/---
lactate fermentation to acetate, CO2 and hydrogen (Desulfovibrionales) in an organism or community that the file does not name
Subsystem of GCA_014131695.1 (dienerlab/2026_strain_course), a genome-scale metabolic model of an organism or community that the file does not name. It holds 3 reactions and 3 genes.

reaction | equation | compartment | EC | gene rule | PMID
rxn00225_c0: ATP:acetate phosphotransferase | ATP + Acetate <=> ADP + Acetylphosphate | cytosol | 2.7.2.1 | CP036346_1_1184 or CP036346_1_1441 | -
rxn00985_c0: ATP:propanoate phosphotransferase | ATP + Propionate <=> ADP + Propionyl phosphate | cytosol | 2.7.2.15, 2.7.2.1 | CP036346_1_1184 or CP036346_1_1441 | -
rxn05938_c0: pyruvate ferredoxin oxidoreductase | H+ + CO2 + Acetyl-CoA + 2 Reducedferredoxin <=> Pyruvate + CoA + 2 Oxidizedferredoxin | cytosol | 1.2.7.1 | CP036346_1_2317 | -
\---
(Work order):
Repeat the data in its entirety, exactly as written.

(Result):
lactate fermentation to acetate, CO2 and hydrogen (Desulfovibrionales) in an organism or community that the file does not name
Subsystem of GCA_014131695.1 (dienerlab/2026_strain_course), a genome-scale metabolic model of an organism or community that the file does not name. It holds 3 reactions and 3 genes.

reaction | equation | compartment | EC | gene rule | PMID
rxn00225_c0: ATP:acetate phosphotransferase | ATP + Acetate <=> ADP + Acetylphosphate | cytosol | 2.7.2.1 | CP036346_1_1184 or CP036346_1_1441 | -
rxn00985_c0: ATP:propanoate phosphotransferase | ATP + Propionate <=> ADP + Propionyl phosphate | cytosol | 2.7.2.15, 2.7.2.1 | CP036346_1_1184 or CP036346_1_1441 | -
rxn05938_c0: pyruvate ferredoxin oxidoreductase | H+ + CO2 + Acetyl-CoA + 2 Reducedferredoxin <=> Pyruvate + CoA + 2 Oxidizedferredoxin | cytosol | 1.2.7.1 | CP036346_1_2317 | -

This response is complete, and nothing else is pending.